- [EXERCISE BRIEF] Your answer should be an exact copy of every record.

- [RECORDS SUPPLIED]
Organism: Bos taurus
Type: enzyme
General function: Involved in hydrogen ion transmembrane transporter acti
Specific function: Mitochondrial membrane ATP synthase (F(1)F(0) ATP synthase or Complex V) produces ATP from ADP in the presence of a proton gradient across the membrane which is generated by electron transport complexes of the respiratory chain. F-type ATPases consist of two structural domains, F(1) - containing the extramembraneous catalytic core and F(0) - containing the membrane proton channel, linked together by a central stalk and a peripheral stalk. During catalysis, ATP synthesis in the catalytic domain of F(1) is coupled via a rotary mechanism of the central stalk subunits to proton translocation. Part of the complex F(0) domain. Minor subunit located with subunit a in the membrane.

## Associated metabolites
Hydrogen

Protein: ATP synthase protein 8 (gene ATP8, UniProt Q7JAT2, BMDBP00734)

- [TASK ANSWER]
Organism: Bos taurus
Type: enzyme
General function: Involved in hydrogen ion transmembrane transporter acti
Specific function: Mitochondrial membrane ATP synthase (F(1)F(0) ATP synthase or Complex V) produces ATP from ADP in the presence of a proton gradient across the membrane which is generated by electron transport complexes of the respiratory chain. F-type ATPases consist of two structural domains, F(1) - containing the extramembraneous catalytic core and F(0) - containing the membrane proton channel, linked together by a central stalk and a peripheral stalk. During catalysis, ATP synthesis in the catalytic domain of F(1) is coupled via a rotary mechanism of the central stalk subunits to proton translocation. Part of the complex F(0) domain. Minor subunit located with subunit a in the membrane.

## Associated metabolites
Hydrogen

Protein: ATP synthase protein 8 (gene ATP8, UniProt Q7JAT2, BMDBP00734)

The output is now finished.